I was spending my free time comparing built-in sorting algorithms in various libraries and languages and whe I hit C# and .NET I stumbled across a quite interesting and yet unknown to me "quirk". Here's the fist program I ran:
class Program
{
static void Main(string[] args)
{
var a = new int[1000000];
var r = new Random();
var t = DateTime.Now;
for (int i = 0; i < 1000000; i++)
{
a[i] = r.Next();
}
Console.WriteLine(DateTime.Now - t);
t = DateTime.Now;
Array.Sort(a);
Console.WriteLine(DateTime.Now - t);
Console.ReadKey();
}
}
and I got an average result of 11 ms for filling the array and 77 ms for sorting.
Then I tried this code:
class Program
{
static void Main(string[] args)
{
var a = new int[1000000];
var r = new Random();
var t = DateTime.Now;
Array.ForEach(a, x => x = r.Next());
Console.WriteLine(DateTime.Now - t);
t = DateTime.Now;
Array.Sort(a);
Console.WriteLine(DateTime.Now - t);
Console.ReadKey();
}
}
and to my surprise the average times were 14 ms and 36 ms.

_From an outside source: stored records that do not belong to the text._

Organism: Candida albicans SC5314
Source: Candida Genome Database phenotype annotations

Genes whose perturbation gives this phenotype (2):
- CDR3 (Cdr3p): null, homozygous diploid, classical genetics, increased phosphatidylethanolamine content of plasma membrane PMID:11870854
- CDR1 (ATP-binding cassette multidrug transporter): null, homozygous diploid, classical genetics, decreased phosphatidylethanolamine content of plasma membrane outer leaflet PMID:10029989; null, homozygous diploid, classical genetics, decreased phosphatidylethanolamine content of plasma membrane PMID:11870854

Phenotype: chemical compound accumulation: abnormal (phosphatidylethanolamine)
Parent terms: is a chemical compound accumulation: abnormal
GAUAUGU
Homo sapiens, miEAA, miRBase Seed family mature

microRNAs (2):
hsa-miR-190a-5p, hsa-miR-190b-5p
VBP1 (Homo sapiens): relations recorded in curated interaction databases

VBP1 interacts with AARS2 (BioGRID) [PMID 31536960]; ABLIM1 (IntAct/BioGRID) [PMID 26496610]; ACTB (HPRD) [PMID 14634002]; ACTR1A (BioGRID) [PMID 34079125]; ACTR3 (BioGRID) [PMID 34079125]; AIMP2 (BioGRID) [PMID 35546148]; AIRIM (IntAct/BioGRID) [PMID 32296183]; ALDH1B1 (BioGRID) [PMID 31536960]; ALDH2 (BioGRID) [PMID 31536960]; ALK (IntAct/BioGRID) [PMID 35384245]; ANAPC15 (IntAct/BioGRID) [PMID 26496610]; ANP32A (BioGRID) [PMID 22863883]; ARF1 (DIP) [PMID 21572988]; ARHGAP32 (BioGRID) [PMID 33961781]; ARPC1B (BioGRID) [PMID 22863883]; ARPC4 (BioGRID) [PMID 22863883]; BAP1 (IntAct/BioGRID) [PMID 26496610, 35446349]; BECN1 (IntAct) [PMID 32814053]; BRD4 (BioGRID) [PMID 32416067]; BRF1 (IntAct/BioGRID) [PMID 26496610]; BTRC (BioGRID) [PMID 25900982]; CBS (BioGRID) [PMID 26344197]; CCDC8 (DIP) [PMID 21572988]; CCNF (BioGRID) [PMID 36114006]; CCT2 (DIP/BioGRID) [PMID 21572988, 24981860, 35271311].
VBP1 interacts with CCT3 (DIP/BioGRID) [PMID 21572988, 24981860]; CCT4 (BioGRID) [PMID 24981860]; CCT5 (BioGRID) [PMID 24981860]; CCT6A (DIP/BioGRID) [PMID 21572988, 24981860]; CCT6B (DIP) [PMID 21572988]; CCT7 (DIP/BioGRID) [PMID 21572988, 24981860]; CCT8 (BioGRID) [PMID 24981860]; CFTR (IntAct) [PMID 36012204]; CLINT1 (BioGRID) [PMID 35271311]; CLNS1A (BioGRID) [PMID 22939629]; COPRS (IntAct/BioGRID) [PMID 28514442, 33961781]; CUL1 (DIP) [PMID 21572988]; CUL2 (DIP) [PMID 21572988]; CUL4A (BioGRID) [PMID 30945288]; CUL7 (DIP) [PMID 21572988]; DARS1 (BioGRID) [PMID 22939629]; DCAF11 (BioGRID) [PMID 37689310]; DCAF12 (BioGRID) [PMID 37689310]; DCAF4 (BioGRID) [PMID 37689310]; DCAF5 (IntAct/BioGRID) [PMID 26186194, 28514442, 33961781]; DCAF6 (BioGRID) [PMID 37689310]; DCAF7 (IntAct/BioGRID) [PMID 27705803, 35016035, 37689310]; DCUN1D1 (BioGRID) [PMID 26344197]; DDIT4L (IntAct/BioGRID) [PMID 32296183]; DEFB123 (BioGRID) [PMID 33961781].
VBP1 interacts with DHFR2 (BioGRID) [PMID 34079125]; DIABLO (BioGRID) [PMID 31536960]; DUSP16 (BioGRID) [PMID 27432908]; DUSP8 (BioGRID) [PMID 27432908]; DUSP9 (BioGRID) [PMID 27432908, 28675297]; DYNC1I1 (BioGRID) [PMID 28718761]; DYNC1I2 (BioGRID) [PMID 28718761, 34079125]; EEF1AKMT3 (BioGRID) [PMID 23349634]; EFHC1 (IntAct/BioGRID) [PMID 32296183]; EGLN3 (BioGRID) [PMID 26972000]; ENKD1 (IntAct/BioGRID) [PMID 32296183]; EPM2A (BioGRID) [PMID 28675297]; EPRS1 (BioGRID) [PMID 22939629]; ERCC8 (BioGRID) [PMID 37689310]; EWSR1 (BioGRID) [PMID 24999758]; EYA4 (BioGRID) [PMID 28675297]; FBXW8 (IntAct/DIP/BioGRID) [PMID 21572988]; FGF1 (IntAct/BioGRID) [PMID 32296183]; FH (BioGRID) [PMID 31536960]; FKBP6 (IntAct/BioGRID) [PMID 25036637]; FLNA (BioGRID) [PMID 26344197]; FLNB (BioGRID) [PMID 26344197]; FOXI1 (IntAct/BioGRID) [PMID 35140242]; FOXO1 (BioGRID) [PMID 36964488]; FZR1 (BioGRID) [PMID 33306668].
VBP1 interacts with GABPB1 (IntAct) [PMID 32814053]; GARS1 (BioGRID) [PMID 22939629]; GDI1 (BioGRID) [PMID 35271311]; GLIS2 (IntAct/BioGRID) [PMID 32296183]; GNB2 (IntAct/BioGRID) [PMID 28514442, 33961781, 37689310]; GOLPH3 (BioGRID) [PMID 26344197]; GPANK1 (IntAct/BioGRID) [PMID 32296183]; GRWD1 (BioGRID) [PMID 37689310]; GSPT1 (IntAct/BioGRID) [PMID 28514442, 33961781]; HDAC1 (IntAct/BioGRID) [PMID 23752268, 24981860, 31980649]; HDAC2 (BioGRID) [PMID 24981860]; HSPA1A (BioGRID) [PMID 32687490]; HSPA1B (BioGRID) [PMID 32687490]; HSPA7 (BioGRID) [PMID 32687490]; IARS1 (BioGRID) [PMID 22939629]; IARS2 (BioGRID) [PMID 31536960]; IKZF3 (IntAct/BioGRID) [PMID 32296183]; IRAK1 (IntAct/BioGRID) [PMID 32707033]; KARS1 (BioGRID) [PMID 22939629]; KATNB1 (BioGRID) [PMID 37689310]; KLHL26 (BioGRID) [PMID 33961781]; KRTAP13-3 (BioGRID) [PMID 33961781]; L3MBTL3 (IntAct) [PMID 32814053]; LMO1 (IntAct/BioGRID) [PMID 32296183]; LMO2 (IntAct/BioGRID) [PMID 32296183].
VBP1 interacts with LMO3 (IntAct/BioGRID) [PMID 32296183]; MALT1 (BioGRID) [PMID 33961781]; MAP3K3 (IntAct) [PMID 14743216]; MAP4 (BioGRID) [PMID 35271311]; MAPK7 (IntAct/BioGRID) [PMID 23602568, 31980649, 32707033]; MAPT (IntAct) [PMID 35063084]; MEOX2 (BioGRID) [PMID 32296183]; MISP (IntAct/BioGRID) [PMID 32296183]; MKNK2 (BioGRID) [PMID 16856496]; MSH4 (BioGRID/HPRD) [PMID 12591739, 23964080]; MST1R (IntAct/BioGRID) [PMID 35384245]; MTM1 (BioGRID) [PMID 27432908]; MYOZ1 (IntAct/BioGRID) [PMID 32296183]; NAA40 (BioGRID) [PMID 33916271]; NAB2 (BioGRID) [PMID 22939629]; NEK10 (IntAct/BioGRID) [PMID 32707033]; NRBP2 (IntAct/BioGRID) [PMID 32707033]; NT5C (BioGRID) [PMID 33961781]; NUBP2 (BioGRID) [PMID 22939629]; NUP43 (BioGRID) [PMID 26912792]; OBSL1 (DIP) [PMID 21572988]; PABIR2 (BioGRID) [PMID 33961781]; PAN2 (IntAct/BioGRID) [PMID 19615732]; PCGF3 (IntAct/BioGRID) [PMID 27705803]; PDCD5 (DIP) [PMID 21572988].
VBP1 interacts with PDRG1 (IntAct/BioGRID) [PMID 26496610, 28514442, 33961781]; PEX7 (IntAct/BioGRID) [PMID 26186194, 28514442, 33961781]; PFDN1 (IntAct/BioGRID/HPRD) [PMID 14634002, 24981860, 26344197, 26496610, 28514442, 33961781]; PFDN2 (IntAct/BioGRID/HPRD) [PMID 14634002, 22863883, 22939629, 24981860, 25036637, 26344197 and 6 more]; PFDN4 (IntAct/BioGRID/HPRD) [PMID 14634002, 22863883, 22939629, 24981860, 25416956, 26344197 and 6 more]; PFDN5 (IntAct/DIP/BioGRID/HPRD) [PMID 14634002, 21572988, 22844532, 22863883, 22939629, 24981860 and 7 more]; PFDN6 (IntAct/BioGRID/HPRD) [PMID 14634002, 22863883, 22939629, 24981860, 26344197, 26496610 and 3 more]; PHKB (IntAct/BioGRID) [PMID 28514442, 33961781]; PIK3R3 (IntAct/BioGRID) [PMID 21900206]; PIK3R4 (IntAct/BioGRID) [PMID 32707033]; PLD2 (BioGRID) [PMID 35007762]; PNMA1 (IntAct/BioGRID) [PMID 25416956]; POC1A (IntAct/BioGRID) [PMID 26638075]; POC1B (IntAct/BioGRID) [PMID 26638075]; PPA1 (BioGRID) [PMID 35831314]; PPP2CB (IntAct/BioGRID) [PMID 19156129]; PPP3CA (BioGRID) [PMID 22863883]; PRKAB2 (IntAct/BioGRID) [PMID 32296183]; PRKAG3 (IntAct/BioGRID) [PMID 32707033]; PRPF19 (BioGRID) [PMID 29395067]; PRPF4 (IntAct/BioGRID) [PMID 19615732]; PSMC2 (BioGRID) [PMID 22939629]; PTPN14 (BioGRID) [PMID 33961781]; PTPN21 (IntAct/BioGRID) [PMID 27880917]; QARS1 (BioGRID) [PMID 22939629].
VBP1 interacts with RABGGTA (BioGRID) [PMID 22863883]; RC3H2 (BioGRID) [PMID 30209976]; RCCD1 (IntAct/BioGRID) [PMID 24981860]; RNASEH2B (BioGRID) [PMID 26344197]; RNF31 (BioGRID) [PMID 27545878]; SAMM50 (BioGRID) [PMID 32877691]; SEC24B (BioGRID) [PMID 26344197]; SEPTIN11 (BioGRID) [PMID 35831314]; SGF29 (IntAct/BioGRID) [PMID 28514442, 33961781]; SKIC2 (BioGRID) [PMID 24981860]; SKIC3 (BioGRID) [PMID 24981860]; SKIC8 (IntAct/BioGRID) [PMID 24981860, 33961781, 37689310]; SKP1 (DIP) [PMID 21572988]; SMAP2 (BioGRID) [PMID 29395067]; SNRNP40 (BioGRID) [PMID 37689310]; SSB (BioGRID) [PMID 22863883]; STK26 (IntAct/BioGRID) [PMID 28514442, 33961781]; STYXL1 (BioGRID) [PMID 28675297]; SULT1B1 (IntAct) [PMID 32814053]; SUOX (IntAct/BioGRID) [PMID 32296183]; SUPT6H (IntAct/BioGRID) [PMID 28514442, 33961781]; SWSAP1 (IntAct) [PMID 31665741]; TCEANC (IntAct/BioGRID) [PMID 32296183]; THAP3 (IntAct) [PMID 32814053]; TIPARP (BioGRID) [PMID 35439318].
VBP1 interacts with TNPO1 (BioGRID) [PMID 22863883]; TRIM67 (BioGRID) [PMID 36215168]; TRIP13 (DIP) [PMID 21572988]; TRMT1 (BioGRID) [PMID 22939629]; TSC22D4 (IntAct/BioGRID) [PMID 32296183]; TTC33 (BioGRID) [PMID 24981860]; TTLL12 (BioGRID) [PMID 22863883]; TUBA1A (IntAct/BioGRID) [PMID 27291054, 29568061, 34079125]; TUBA1B (BioGRID) [PMID 35271311]; TUBA3E (IntAct/BioGRID) [PMID 20360068]; TUBA4A (BioGRID) [PMID 34079125]; TUBB (BioGRID) [PMID 34079125]; TUBB3 (IntAct) [PMID 27291054]; TUBB4B (IntAct/BioGRID) [PMID 20360068, 35271311]; TXNDC12 (BioGRID) [PMID 26344197]; UBA1 (BioGRID) [PMID 31536960]; UBL7 (IntAct/BioGRID) [PMID 25416956, 28514442, 32296183, 33961781]; UBQLN2 (BioGRID) [PMID 22863883]; UHMK1 (IntAct/BioGRID) [PMID 32707033]; VCP (BioGRID) [PMID 23964080]; VEZF1 (IntAct/BioGRID) [PMID 32296183]; VHL (BIND/BioGRID/HPRD) [PMID 8674032, 12169691, 23964080, 29121446, 33137104]; VIRMA (BioGRID) [PMID 29507755]; WDR48 (BioGRID) [PMID 33961781]; WDR5 (BioGRID) [PMID 37689310].
VBP1 interacts with WDR82 (BioGRID) [PMID 37689310]; WDTC1 (BioGRID) [PMID 37689310]; WSB2 (BioGRID) [PMID 37689310]; XPNPEP1 (BioGRID) [PMID 26344197]; XRCC6 (IntAct/BioGRID) [PMID 21900206]; YWHAE (BioGRID) [PMID 31536960]; ZNF232 (IntAct) [PMID 32814053]; ZNF268 (IntAct/BioGRID) [PMID 26496610]; ZNF410 (IntAct/BioGRID) [PMID 32296183]; ZNF488 (IntAct) [PMID 32814053]; ZNF576 (IntAct/BioGRID) [PMID 32296183]; ZNF581 (IntAct) [PMID 32814053]; ZRANB1 (BioGRID) [PMID 35944360].
VBP1 is in a complex with PFDN1 (IntAct/CORUM) [PMID 12456645, 14634002, 14681455, 31738558, 32699605]; PFDN2 (IntAct/CORUM) [PMID 12456645, 14634002, 14681455, 31738558, 32699605]; PFDN4 (IntAct/CORUM) [PMID 12456645, 14634002, 14681455, 31738558, 32699605]; PFDN5 (IntAct/CORUM) [PMID 12456645, 14634002, 14681455, 31738558, 32699605]; PFDN6 (IntAct/CORUM) [PMID 12456645, 14634002, 14681455, 31738558, 32699605].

How can this be explained?
In the 2nd example, you are not assigning to the array items at all:
Array.ForEach(a, x => x = r.Next());
You're assigning to the lambda parameter x. Then, you're sorting an array consisting of zeros. This is probably faster because no data movement needs to happen. No writes to the array.
Apart from that, your benchmark methodology is questionable. Make the benchmark actually valid by: Using Stopwatch, increasing the running time by 10x, using Release mode without debugger, repeating the experiment and verifying the times are stable.
Because in the second case you do not really initialize an array and it remains all zeroes. In other words it is already sorted.